The note warned, “We assess violent extremists and other criminals who have historically maintained an interest in avoiding face recognition are likely to opportunistically seize upon public safety measures recommending the wearing of face masks to hinder the effectiveness of face recognition systems in public spaces by security partners.”

The note also expresses more general concern about mask-wearing. One header reads, “Face Recognition Systems Likely to be Less Effective as Widespread Wear of Face Coverings for Public Safety Purposes Continue,”

“We assess face recognition systems used to support security operations in public spaces will be less effective while widespread public use of facemasks, including partial and full face covering, is practiced by the public to limit the spread of Covid-19.”

The debate on masking aside, thwarting facial recognition is a good thing because the federal government is aggressively pushing the expansion of its vast and increasingly intrusive facial recognition network.

THE GROWING FEDERAL PROGRAM

recent report revealed that the federal government has turned state drivers’ license photos into a giant facial recognition database, putting virtually every driver in America in a perpetual electronic police lineup. The revelations generated widespread outrage, but this story isn’t new. The federal government has been developing a massive, nationwide facial recognition system for years.

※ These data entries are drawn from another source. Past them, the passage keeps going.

Genes (89): CKLF, CSF1, CSF1R, CSF2, CSF2RB, CSF3, CSF3R, CXCL8, EBI3, FLT3LG, GPI, IL10, IL10RA, IL11, IL11RA, IL12A, IL12B, IL12RB1, IL12RB2, IL13, IL13RA1, IL13RA2, IL15, IL15RA, IL16, IL17A, IL17B, IL17F, IL17RA, IL17RB, IL18, IL18R1, IL18RAP, IL19, IL1A, IL1B, IL1R1, IL1R2, IL1RAP, IL1RAPL2, IL1RN, IL2, IL21, IL21R, IL22, IL22RA1, IL22RA2, IL23A, IL23R, IL24, IL25, IL26, IL27, IL2RA, IL2RB, IL2RG, IL3, IL32, IL33R, IL34, IL36R, IL3RA, IL4, IL4R, IL5, IL5RA, IL6, IL6R, IL6ST, IL7, IL7R, IL9, IRAK1, IRAK2, IRAK4, JAK1, JAK2, JAK3, LIF, MIF, OSM, SIGIRR, SPP1, STAT1, STAT2, STAT3, STAT4, STAT5B, STAT6
Column: 13046_2022_2529_MOESM6_ESM.xlsx-6-Cytokine_genes-Unnamed_1

Genes (46): ADA, AICDA, BLNK, BST1, BST2, CD19, CD2, CD22, CD24, CD33, CD34, CD36, CD37, CD48, CD5, CD79A, CD79B, CD83, FCER1A, FCER1G, FCER2, FCGR1A, FCGR2A, FCGR2B, FCGR3A, IGLL1, LILRA1, LILRA4, LILRA5, LILRB1, LILRB2, LILRB3, LTF, LY9, MME, MS4A1, MS4A2, PLA2G6, PRG2, PTPRC, RAG1, SH2B2, SH2D1A, SLAMF1, SLAMF6, SLAMF7
Column: 13046_2022_2529_MOESM6_ESM.xlsx-7-Immune_lineage_different-Unnamed_1

Genes (41): A2M, ADORA2A, AMBP, ANP32B, ANXA1, APOE, CAMP, CHUK, CRP, F2RL1, IKBKB, IKBKE, IKBKG, IRGM, LRP1, MEFV, NFKB1, NFKB2, NFKBIA, NLRP3, NOD1, NOD2, NOS2, PLA2G1B, POU2AF1, PTGS2, PYCARD, REL, RELA, RELB, RIGI, RIPK2, S100A12, S100A7, S100A8, S100B, SAA1, SBNO2, SPINK5, TBK1, TXNIP
Column: 13046_2022_2529_MOESM6_ESM.xlsx-8-Inflammation-related_genes-Unnamed_1

Genes (36): CD27, CD70, LTA, LTB, LTBR, TANK, TNF, TNFAIP3, TNFRSF10B, TNFRSF10C, TNFRSF11A, TNFRSF11B, TNFRSF12A, TNFRSF13B, TNFRSF13C, TNFRSF14, TNFRSF17, TNFRSF18, TNFRSF1A, TNFRSF1B, TNFRSF4, TNFRSF8, TNFRSF9, TNFSF10, TNFSF11, TNFSF12, TNFSF13, TNFSF13B, TNFSF14, TNFSF15, TNFSF18, TNFSF4, TNFSF8, TRAF2, TRAF3, TRAF6
Column: 13046_2022_2529_MOESM6_ESM.xlsx-9-TNF_TNFR-related_genes-Unnamed_1

Genes (25): IFI16, IFI27, IFI35, IFIH1, IFIT1, IFIT2, IFITM1, IFITM2, IFNA1, IFNA17, IFNA2, IFNA7, IFNA8, IFNAR1, IFNAR2, IFNB1, IFNG, IFNGR1, IFNL1, IFNL2, ISG15, ISG20, MAVS, MX1, OAS3
Column: 13046_2022_2529_MOESM6_ESM.xlsx-10-Type_I_II_III_IFN_genes-Unnamed_1

Genes (19): CD180, ECSIT, LY86, LY96, MYD88, TICAM1, TICAM2, TIRAP, TLR1, TLR10, TLR2, TLR3, TLR4, TLR5, TLR6, TLR7, TLR8, TLR9, TOLLIP
Column: 13046_2022_2529_MOESM6_ESM.xlsx-11_TLR_genes-Unnamed_1

Genes (50): AIRE, ATF1, ATF2, BATF, BMI1, CEBPB, CREB1, CREB5, CREBBP, EGR1, EGR2, ELK1, EOMES, EP300, ETS1, FOS, FOXJ1, FOXP3, GATA3, GTF3C1, HMGB1, ILF3, IRF1, IRF2, IRF3, IRF4, IRF5, IRF7, IRF8, MAF, MEF2C, MNX1, NFATC1, NFATC2, NFATC3, NFATC4, PAX5, POU2F2, PPARG, RORA, RORC, RUNX1, RUNX3, TAL1, TBX21, TCF7, TFE3, TFEB, TP53, ZNF205
Column: 13046_2022_2529_MOESM6_ESM.xlsx-12_transcriptional_regulation-Unnamed_1

Genes (37): CD1A, CD1B, CD1C, CD1D, CD1E, CD74, CTSS, HLA-A, HLA-B, HLA-C, HLA-DMA, HLA-DMB, HLA-DOB, HLA-DPA1, HLA-DPB1, HLA-DQA1, HLA-DQB1, HLA-DRA, HLA-DRB3, HLA-DRB4, HLA-E, HLA-G, MICA, MICB, MR1, NLRC5, PSMB10, PSMB7, PSMB8, PSMB9, PSMD7, TAP1, TAP2, TAPBP, UBC, ULBP2, USP9Y
Column: 13046_2022_2529_MOESM6_ESM.xlsx-13-HLA-Class_I_II_APM_genes-Unnamed_1

Genes (30): C1QA, C1QB, C1QBP, C1R, C1S, C2, C3, C3AR1, C4B, C4BPA, C5, C6, C7, C8A, C8B, C8G, C9, CD46, CD55, CD59, CFB, CFD, CFI, CFP, CR1, CR2, MASP1, MASP2, MBL2, SERPING1
Column: 13046_2022_2529_MOESM6_ESM.xlsx-14-Complement_related_genes-Unnamed_1

Genes (58): CCL1, CCL11, CCL13, CCL14, CCL15, CCL16, CCL17, CCL18, CCL19, CCL2, CCL20, CCL21, CCL22, CCL23, CCL24, CCL25, CCL26, CCL27, CCL28, CCL3, CCL3L1, CCL4, CCL5, CCL7, CCL8, CCR1, CCR2, CCR3, CCR4, CCR5, CCR6, CCR7, CCR9, CCRL2, CMKLR1, CX3CL1, CX3CR1, CXCL1, CXCL10, CXCL11, CXCL12, CXCL13, CXCL14, CXCL16, CXCL2, CXCL3, CXCL5, CXCL6, CXCL9, CXCR1, CXCR2, CXCR3, CXCR4, CXCR5, CXCR6, PPBP, XCL2, XCR1
Column: 13046_2022_2529_MOESM6_ESM.xlsx-15-chemokines_and_receptors-Unnamed_1

Genes (27): ATG10, ATG12, ATG16L1, ATG5, ATG7, ATM, BAX, BCL10, BCL2, BCL2L1, BCL6, BID, BIRC5, CARD11, CARD9, CASP1, CASP10, CASP3, CASP8, CCND3, CDK1, CDKN1A, CLU, CYFIP2, DOCK9, FADD, FAS
Column: 13046_2022_2529_MOESM6_ESM.xlsx-16-Survival_apoptosis-Unnamed_1

Genes (46): ABL1, AKT3, AXL, BLK, BTK, DUSP4, DUSP6, FLT3, FYN, HCK, HRAS, INPP5D, ITK, KIT, LCK, LTK, LYN, MAP2K1, MAP2K2, MAP2K4, MAP3K1, MAP3K5, MAP3K7, MAP4K2, MAPK1, MAPK11, MAPK14, MAPK3, MAPK8, MAPKAPK2, MERTK, NOTCH1, PIK3CD, PIK3CG, PRKCD, PRKCE, REPS1, RPS6, RRAD, SERPINB2, SH2D1B, SOCS1, SYK, TXK, TYK2, ZAP70
Column: 13046_2022_2529_MOESM6_ESM.xlsx-17-Intracellular_signaling-Unnamed_1

Genes (6): ENG, SMAD2, SMAD3, TAB1, TGFB1, TGFB2
Column: 13046_2022_2529_MOESM6_ESM.xlsx-19-TGF_beta_pathway-Unnamed_2

Genes (6): IGF1R, IGF2R, PDGFC, PDGFRB, VEGFA, VEGFC
Column: 13046_2022_2529_MOESM6_ESM.xlsx-20-Growth_factors_and_receptors-Unnamed_2

Genes (41): ABCB1, APP, CMA1, COL3A1, CTSG, CTSH, CTSL, CYLD, DEFB1, DMBT1, ELANE, EWSR1, F12, F13A1, FEZ1, FPR2, FUT5, FUT7, HSD11B1, ITCH, LAMP1, LAMP2, LAMP3, LCN2, LGALS3, LRRN3, MPPED1, MUC1, NEFL, NUP107, PIN1, PLAU, PLAUR, PMCH, PSEN1, PSEN2, SMPD3, ST6GAL1, SYT17, TPSAB1, YTHDF2
Column: 13046_2022_2529_MOESM6_ESM.xlsx-21-Unclassified-Unnamed_1

Genes (67): ACE2, ALDH1A2, ANLN, B4GALNT1, CAB39L, CAMP, CAT, CR1L, CREBBP, CTLA4, E2F3, EFNA3, EFNA4, EFNA5, EGF, FGF2, FOS, HGF, HIF1A, HOXA9, IFNG, IKBKB, IL10RA, IL1A, IL1B, IL1RN, IL6, INSR, JUN, KDM5A, MAP4K4, MITF, MYC, MYCN, NEUROG1, NLRX1, NPC2, NUPR1, OSM, PPARG, PPARGC1A, PPARGC1B, PPP2R5C, PRKAA2, PRKCD, PTH, RBM5, RICTOR, RPTOR, SCAP, SIRT1, SMAD3, SMAD7, SMARCA4, SOX4, SP1, SREBF2, STAT1, STAT3, TBX2, TGFB1, TIMP3, TLR7, TNF, TNFSF11, TP53, ZFP36
Column: 13046_2022_2529_MOESM8_ESM.xlsx-Foglio1-Unnamed_3
Caption: UR analysis, based on p values and activation Z scores (Suppl. Table S**6**)  Additional file 8: Supplementary Table S6. Upstream Regulator analysis on differentially expressed genes in drug-treated vs untreated cell lines VRG100 and CST30

Genes (63): ABCB6, ALDH2, ATF4, BDNF, BNIP3L, CD44, CDKN1A, CDKN2A, CHUK, CLPP, EDN1, EIF4E, EP400, ERBB2, F2, FOXM1, HSF1, IDO1, IKBKB, INSIG2, INSR, KDM1A, KDM5A, KDM5B, LAMTOR1, LGALS1, LIN9, MAP4K4, MEF2C, MFSD2A, MITF, MKNK1, MYC, MYCN, MYOCD, MYOD1, NPC2, NR1D1, NUPR1, PAEP, PGR, PTGER2, RABL6, RICTOR, RPTOR, SAFB, SCAP, SH3TC2, SMARCB1, SPRY1, SREBF2, SRF, STK11, TBX2, TBX3, TBX5, TCF3, TGFB1, TLR7, TP53, TWIST1, UCP1, ZBED6
Column: 13046_2022_2529_MOESM8_ESM.xlsx-Foglio1-Unnamed_11

Genes (63): AGT, ATF4, BDNF, BNIP3L, BRD4, CAB39L, CCND1, CDKN1A, CDKN2A, CIC, CLPP, CTSG, E2F1, ELOVL5, EP400, F2, FOXM1, HNF1B, IFNA2, IFNB1, IFNG, IFNL1, IKZF3, IL1RN, IL5, INSIG1, INSIG2, INSR, IRF3, IRF7, KDM1A, KDM5A, KRAS, LIN9, MAP4K4, MAPK1, MYC, MYCN, NFE2L2, NR4A1, OSM, PTGER2, RABL6, RB1, RICTOR, SAFB, SCAP, SMARCA4, SOCS1, SPDEF, SPTLC2, SREBF1, SREBF2, STAT1, TBX2, TEAD2, TEAD3, TGFB1, TRIB3, TRIM24, XBP1, YAP1, ZNF217
Column: 13046_2022_2529_MOESM8_ESM.xlsx-Foglio1-Unnamed_19

Genes (60): ABL1, AGT, ALDH2, AR, ARNT, ATF4, BMP6, BMP7, C2CD5, CD38, CDH1, CDK19, CEBPB, CLPP, CNTF, COL18A1, CTBP1, CTNNB1, CTSG, CUL1, DGCR8, DICER1, EDN1, EP400, F2R, FGF1, FHIT, GLI1, IDO1, INSIG1, IRS2, KLF4, LONP1, MAPK8IP1, MITF, MRTFB, NEUROG1, NEUROG3, NLRP3, NR1H2, NR1H3, OSM, OTX2, POR, RET, RIPK2, SGK1, SKIL, SOCS1, STAT4, STAT5A, TEAD1, TEAD2, TEAD3, TEAD4, TET2, TGFB1, TRAP1, UCP1, YAP1
Column: 13046_2022_2529_MOESM8_ESM.xlsx-Foglio1-Unnamed_27

Genes (55): BNIP3L, CASR, CDH1, CDKN1A, CDKN2A, COMMD1, CSF1, CSF2, CTLA4, E2F1, E2F3, EDN1, ELAVL1, EP400, ERBB2, ESR1, F2, FOXM1, HGF, HIF1A, IFNA2, IFNB1, IFNG, IKZF1, IKZF3, IL1A, IL27, IL3, INS, IRF3, KDM1A, KDM5B, KLF3, MAPK1, MITF, NLRP3, NUPR1, PAX5, PRKAA1, PTGER2, RABL6, RB1, RBL1, RBL2, RPS15, S100A6, SP1, SREBF1, STAT1, TBX2, TGFB1, TGFB3, TNF, TRIM24, YAP1
Column: 13046_2022_2529_MOESM8_ESM.xlsx-Foglio1-Unnamed_35

Genes (50): CCL20, CD14, CD74, CD96, CFB, CFI, CT45A1, CTAG1B, CTCFL, CTLA4, CTSW, CXCL11, DDX43, DPP4, F2RL1, FCER1G, IFI27, IL10, IL11, IL13RA2, IL17B, IL17RB, IL18, IL1A, IL1B, IL24, IL2RB, IL2RG, INPP5D, ITGB4, LAMP3, LCN2, LY9, MAGEB2, MAGEC2, MST1R, PECAM1, PIK3CG, POU2F2, PRF1, RORC, SAA1, SLAMF1, SPN, SSX1, SSX4, TNF, TNFRSF10C, TREM2, ZAP70
Column: 13046_2022_2529_MOESM7_ESM.xlsx-1-RANKED_by_GUA_UPREG-Unnamed_2
Caption: NanoString Cancer Immune panel and compared to the effects of single drugs (Suppl. Table S**5**)  Additional file 7: Supplementary Table S5. Immune-related gene modulation by epigenetic drugs and by combinatorial treatments

Genes (50): ABCB1, ALCAM, C3, CD14, CD1D, CD274, CD70, CD96, CFD, CFI, CXCL8, CXCR4, DMBT1, F2RL1, FEZ1, GZMB, HLA-DMB, HLA-DPB1, HLA-DQB1, HLA-DRA, HLA-DRB3, IL10RA, IL11, IL15, IL15RA, IL1A, IL1B, IL21R, IL7R, ITGA2B, ITGAX, KLRC2, KLRK1, LAMP3, MAGEC2, NEFL, NOD2, PDGFC, S100A7, SELL, SERPINB2, SERPING1, SPP1, TGFB1, TLR5, TMEFF2, TNFRSF11A, TNFRSF1B, TNFSF10, TREM1
Column: 13046_2022_2529_MOESM7_ESM.xlsx-2-RANKED_by_GIV_UPREG-Unnamed_2

Genes (50): ABCB1, AIRE, ALCAM, ATG12, ATM, BAGE, C6, C8B, CCR3, CD1A, CD1C, CD1D, CD24, CD8A, CLEC5A, CR1, CT45A1, CX3CR1, CXCL2, CXCL3, CXCL5, CXCL8, CXCR4, EGR1, EGR2, FPR2, FUT5, HCK, IL11, IL2RA, IRF7, ITGB3, KIR3DL1, KLRG1, MAF, MAGEA1, NEFL, PNMA1, S100B, SOCS1, TLR10, TLR8, TLR9, TMEFF2, TNF, TNFRSF12A, TNFRSF17, TNFRSF8, TNFRSF9, TXNIP
Column: 13046_2022_2529_MOESM7_ESM.xlsx-3-RANKED_by_JQ1_UPREG-Unnamed_2

Genes (50): BATF, BST2, C1R, C1S, CASP1, CCL17, CCL2, CCR1, CD36, CD74, CD96, CDH1, CEACAM1, CFD, CSF1, CTSS, F12, FAS, FCER1G, FLT3LG, ICAM3, IFI27, IFIT1, IFITM1, IFITM2, IKBKE, IL12A, IL12RB2, IL16, IL6, IL7, INPP5D, KLRC2, KLRK1, LIF, MUC1, MX1, NFATC1, NFATC4, OAS3, PDCD1LG2, PPARG, PSMB8, SERPING1, SLAMF7, TLR1, TLR3, TNFRSF10C, TNFSF12, TNFSF13
Column: 13046_2022_2529_MOESM7_ESM.xlsx-4-RANKED_by_JQ1_DOWNREG-Unnamed_2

The FBI rolled out a nationwide facial-recognition program in the fall of 2014, with the goal of building a giant biometric database with pictures provided by the states and corporate friends.

In 2016, the Center on Privacy and Technology at Georgetown Law released “The Perpetual Lineup,” a massive report on law enforcement use of facial recognition technology in the U.S. You can read the complete report at perpetuallineup.org. The organization conducted a year-long investigation and collected more than 15,000 pages of documents through more than 100 public records requests. The report paints a disturbing picture of intense cooperation between the federal government, and state and local law enforcement to develop a massive facial recognition database.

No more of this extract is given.